GAME 260, Week 11

Blood, Sweat, and Pixels, ch. 9: The Witcher 3

“‘quest department’ … Traditionally, an RPG studio would have separate writing and design departments, which collaborated to build all of a game’s quests (Kill ten dragons! Defeat the dark lord and save the princess!). At CD Projekt Red, however, the quest department was its own entity, with a team of people who were each responsible for designing, implementing, and improving their own chunks of the game” (226-227)

Commentator’s Note: This is an important organizational principle. CD Projekt Red wanted to make the best quests, so their minimum organizational unit is the quest team. There is still a division of labour, but the focus of that labour is specifically on a mid-tier, mid-complexity entity: the quest. Often, work and the teams doing that work is so discretized that the outcome as a whole is lost. There’s a reason The Witcher 3 is known for it’s quest design.
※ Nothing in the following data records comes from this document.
A KEGG organism pathway
Organism: Neisseria gonorrhoeae FA 1090 (Prokaryotes > Bacteria > Betaproteobacteria > Neisseria)

## Reaction sequence 1
1) Tetrahydrofolate <=> 5,10-Methylenetetrahydrofolate. 5,10-Methylenetetrahydrofolate + Glycine + H2O <=> Tetrahydrofolate + L-Serine (R00945, EC 2.1.2.1). Catalysed by glycine hydroxymethyltransferase: glyA (NGO_0866).
2) 5,10-Methylenetetrahydrofolate <=> 5,10-Methenyltetrahydrofolate. 5,10-Methylenetetrahydrofolate + NADP+ <=> 5,10-Methenyltetrahydrofolate + NADPH (R01220, EC 1.5.1.5). Catalysed by methylenetetrahydrofolate dehydrogenase (NADP+) / methenyltetrahydrofolate cyclohydrolase: NGO_1999.
3) 5,10-Methenyltetrahydrofolate <=> 10-Formyltetrahydrofolate. 5,10-Methenyltetrahydrofolate + H2O <=> 10-Formyltetrahydrofolate + H+ (R01655, EC 3.5.4.9). Catalysed by methylenetetrahydrofolate dehydrogenase (NADP+) / methenyltetrahydrofolate cyclohydrolase: NGO_1999.
4) 10-Formyltetrahydrofolate <=> Tetrahydrofolate. Tetrahydrofolate + Formate + ATP <=> ADP + Orthophosphate + 10-Formyltetrahydrofolate (R00943, EC 6.3.4.3). Catalysed by formate--tetrahydrofolate ligase: NGO_0062.

## Further reactions
  Tetrahydrofolate <=> 5,10-Methylenetetrahydrofolate. [Protein]-S8-aminomethyldihydrolipoyllysine + Tetrahydrofolate <=> Dihydrolipoylprotein + 5,10-Methylenetetrahydrofolate + Ammonia (R04125, EC 2.1.2.10). Catalysed by glycine cleavage system T protein (aminomethyltransferase): NGO_1406.
  5,10-Methylenetetrahydrofolate <=> Dihydrofolate. dUMP + 5,10-Methylenetetrahydrofolate <=> Dihydrofolate + dTMP (R02101, EC 2.1.1.45). Catalysed by thymidylate synthase: NGO_1357.
  Dihydrofolate <=> Tetrahydrofolate. Tetrahydrofolate + NAD+ <=> Dihydrofolate + NADH + H+ (R00936, EC 1.5.1.3). Catalysed by dihydrofolate reductase: NGO_1694.
  Dihydrofolate <=> Tetrahydrofolate. Tetrahydrofolate + NADP+ <=> Dihydrofolate + NADPH + H+ (R00939, EC 1.5.1.3). Catalysed by dihydrofolate reductase: NGO_1694.
  5,10-Methylenetetrahydrofolate => 5-Methyltetrahydrofolate. 5-Methyltetrahydrofolate + NAD+ <=> 5,10-Methylenetetrahydrofolate + NADH + H+ (R07168, EC 1.5.1.54). Catalysed by methylenetetrahydrofolate reductase (NADH): NGO_0929.
  5,10-Methenyltetrahydrofolate => Folinic acid. Folinic acid <=> 5,10-Methenyltetrahydrofolate + H2O (R02300, EC 2.1.2.10). Catalysed by glycine cleavage system T protein (aminomethyltransferase): NGO_1406.
  Folinic acid => 5,10-Methenyltetrahydrofolate. ATP + Folinic acid + H+ <=> ADP + Orthophosphate + 5,10-Methenyltetrahydrofolate (R02301, EC 6.3.3.2). Catalysed by 5-formyltetrahydrofolate cyclo-ligase: NGO_1977.
  5,10-Methenyltetrahydrofolate => Tetrahydrofolate. 5'-Phosphoribosylglycinamide + 5,10-Methenyltetrahydrofolate + H2O <=> 5'-Phosphoribosyl-N-formylglycinamide + Tetrahydrofolate (R04326, EC 2.1.2.2). Catalysed by phosphoribosylglycinamide formyltransferase 1: NGO_1224.
  10-Formyltetrahydrofolate => Tetrahydrofolate. L-Methionyl-tRNA + 10-Formyltetrahydrofolate <=> Tetrahydrofolate + N-Formylmethionyl-tRNA (R03940, EC 2.1.2.9). Catalysed by methionyl-tRNA formyltransferase: NGO_1870.
  10-Formyltetrahydrofolate <=> Tetrahydrofolate. 10-Formyltetrahydrofolate + 5'-Phosphoribosylglycinamide <=> Tetrahydrofolate + 5'-Phosphoribosyl-N-formylglycinamide (R04325, EC 2.1.2.2). Catalysed by phosphoribosylglycinamide formyltransferase 1: NGO_1224.
  10-Formyltetrahydrofolate <=> Tetrahydrofolate. 10-Formyltetrahydrofolate + 1-(5'-Phosphoribosyl)-5-amino-4-imidazolecarboxamide <=> Tetrahydrofolate + 1-(5'-Phosphoribosyl)-5-formamido-4-imidazolecarboxamide (R04560, EC 2.1.2.3). Catalysed by phosphoribosylaminoimidazolecarboxamide formyltransferase / IMP cyclohydrolase: purH (NGO_1466).
  Folate => Tetrahydrofolate. Tetrahydrofolate + 2 NAD+ <=> Folate + 2 NADH + 2 H+ (R00937, EC 1.5.1.3). Catalysed by dihydrofolate reductase: NGO_1694.
  Folate => Tetrahydrofolate. Tetrahydrofolate + 2 NADP+ <=> Folate + 2 NADPH + 2 H+ (R00940, EC 1.5.1.3). Catalysed by dihydrofolate reductase: NGO_1694.
  Folate <=> Dihydrofolate. Dihydrofolate + NAD+ <=> Folate + NADH + H+ (R02235, EC 1.5.1.3). Catalysed by dihydrofolate reductase: NGO_1694.
  Folate <=> Dihydrofolate. Dihydrofolate + NADP+ <=> Folate + NADPH + H+ (R02236, EC 1.5.1.3). Catalysed by dihydrofolate reductase: NGO_1694.

Name of this pathway: One carbon pool by folate - Neisseria gonorrhoeae FA 1090
KEGG pathway ngo00670
Class: Metabolism > Metabolism of cofactors and vitamins

## Modules complete in this genome
  Tetrahydrofolate biosynthesis, GTP => THF (M00126)
  C1-unit interconversion, prokaryotes (M00140)
  Glycine cleavage system (M00621)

“As head of the quest department (a role that he’d inherited from his brother), Mateusz Tomaszkiewicz would work with the writers to lay out a basic theme for each quest (‘this one’s about famine’), then assign it to a quest designer, who would plot out exactly how that quest would proceed. How many combat encounters would it have? How many cut scenes? How much investigation? ‘This whole logical chain of events would be done to come up with how this situation actually occurs, what are your objectives as a player, what are the challenges you have to face,’ said Mateusz Tomaszkiewicz. ‘The pacing is super important, because you can have a great story, but if it has too many dialogues or cut scenes it can drag. So you need good pacing, and that was a big part of our job in this process’” (230)
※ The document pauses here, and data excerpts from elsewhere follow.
metaCycRxns (SysBioChalmers/RAVEN): cardenolide glucosides biosynthesis
Organism: an organism or community that the file does not name
5 reactions.

1. RXN-9826
   Cerberigenin + 6-deoxy-D-galactose => (digitoxigenin-3beta-yl)-beta-D-fucopyranoside + H2O

2. RXN-9823
   (digitoxigenin-3beta-yl)-beta-D-fucopyranoside + UDP-glucose => glucodigifucoside + H+ + UDP

3. RXN-9824
   Cerberigenin + UDP-fucose => (digitoxigenin-3beta-yl)-beta-D-quinovoside + H+ + UDP

4. RXN-9822
   Cerberigenin + UDP-fucose => (digitoxigenin-3beta-yl)-beta-D-fucopyranoside + H+ + UDP

5. RXN-9821
   Cerberigenin + UDP-glucose => (digitoxigenin-3beta-yl)-beta-D-glucoside + H+ + UDP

“Every quest, no matter how small it should be, should have something memorable in it, some little twist, something you might remember it by. Something unexpected happening” (230-231)

“CD Projekt Red knew that the older hardware was too limiting for their goals” (234)
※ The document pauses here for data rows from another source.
1189. MNXR138016_c
   Adenosylcobyric acid + 1 Aminopropan 2 ol <=> H2O + Adenosyl cobinamide  (cytosol)
   Genes: Soil522|Soil522.peg.2468

1190. MNXR138015_c
   ATP + Adenosylcobyric acid + 1 Aminopropan 2 ol <=> H+ + ADP + Phosphate + Adenosyl cobinamide  (cytosol)
   Genes: Soil522|Soil522.peg.2741 or Soil522|Soil522.peg.1773 or Soil522|Soil522.peg.4766 or Soil522|Soil522.peg.4716 or Soil522|Soil522.peg.2078 or Soil522|Soil522.peg.2732 or Soil522|Soil522.peg.1006 or Soil522|Soil522.peg.5343 or Soil522|Soil522.peg.4051 or Soil522|Soil522.peg.291 or Soil522|Soil522.peg.5484 or Soil522|Soil522.peg.5823 or Soil522|Soil522.peg.3097 or Soil522|Soil522.peg.1106 or Soil522|Soil522.peg.2432

1191. MNXR106478_c
   ATP + a nucleoside diphosphate <=> ADP + a nucleoside triphosphate  (cytosol)
   Genes: Soil522|Soil522.peg.218

1192. MNXR96994_c
   H2O + L-Cysteine => 2 Ammonium + Pyruvate + hydrogen sulfide  (cytosol)
   Genes: Soil522|Soil522.peg.2104 or Soil522|Soil522.peg.2716

1193. MNXR107552_c_r
   L-Cysteine + O-Succinyl-L-homoserine => Succinate + D-cystathionine  (cytosol)
   Genes: Soil522|Soil522.peg.2092

1194. MNXR104384_c
   H2O + O-Succinyl-L-homoserine => H+ + Ammonium + 2-Oxobutanoate + Succinate  (cytosol)
   Genes: Soil522|Soil522.peg.1742 and Soil522|Soil522.peg.1743 and Soil522|Soil522.peg.1744 and Soil522|Soil522.peg.3119

1195. MNXR96090_c
   L-Aspartate + NADP+ <=> H+ + Iminoaspartate + NADPH  (cytosol)
   Genes: Soil522|Soil522.peg.3683

1196. MNXR96089_c
   L-Aspartate + NAD+ <=> H+ + NADH + Iminoaspartate  (cytosol)
   Genes: Soil522|Soil522.peg.3767 or Soil522|Soil522.peg.2782

1197. MNXR97425_c
   (S)-Dihydroorotate + Fumarate => Orotate + Succinate  (cytosol)
   Genes: Soil522|Soil522.peg.574

1198. MNXR99705_c_r
   H2O + Fumarate => (S)-malate  (cytosol)
   Genes: Soil522|Soil522.peg.2788

1199. MNXR104542_c
   CoA + Succinic semialdehyde + NADP+ <=> H+ + NADPH + Succinyl-CoA  (cytosol)
   Genes: Soil522|Soil522.peg.1446 or Soil522|Soil522.peg.3147 or Soil522|Soil522.peg.2706 or Soil522|Soil522.peg.3124

1200. MNXR123108_c
   a [2-oxoglutarate dehydrogenase E2 protein] N6-dihydrolipoyl-L-lysine + Succinyl-CoA <=> CoA + Oxo-glutarate-dehydro-suc-DH-lipoyl  (cytosol)
   Genes: Soil522|Soil522.peg.1006 or Soil522|Soil522.peg.4051

1201. MNXR101443_c
   NADP+ + L-Malate => CO2 + Pyruvate + NADPH  (cytosol)
   Genes: Soil522|Soil522.peg.2558

1202. MNXR101441_c
   Menaquinone 8 + L-Malate => Menaquinol 8 + Oxaloacetate  (cytosol)
   Genes: Soil522|Soil522.peg.1214

1203. MNXR102616_c
   3 Hydroxy L 1 pyrroline 5 carboxylate + 2 H2O + NAD+ <=> H+ + NADH + erythro-4-hydroxy-L-glutamate  (cytosol)
   Genes: Soil522|Soil522.peg.2277 or Soil522|Soil522.peg.2278

1204. MNXR105368_c
   3 Hydroxy L 1 pyrroline 5 carboxylate + 2 H2O + NADP+ <=> H+ + NADPH + erythro-4-hydroxy-L-glutamate  (cytosol)
   Genes: Soil522|Soil522.peg.3767 or Soil522|Soil522.peg.2782 or Soil522|Soil522.peg.4216 or Soil522|Soil522.peg.1663

1205. MNXR116785_c
   CoA + H2O + NAD+ + (S)-methylmalonate-semialdehyde => H+ + NADH + Bicarbonate + Propanoyl-CoA  (cytosol)
   Genes: Soil522|Soil522.peg.406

Commentator’s Note: Product vision trumped speculative assumptions.

“There was something special about realizing that the developers of a game actually took the time to make it so tree branches rustled and crackled when it was windy, and so the sun would rise earlier and earlier the farther north you went” (238)

Commentator’s Note: People make games. This is the joy of discovering the work of another human’s hands.

“CD Projekt Red understands the position of writer very literally, because a writer is someone who writes” (242)

Commentator’s Note: Value what makes your studio what it is.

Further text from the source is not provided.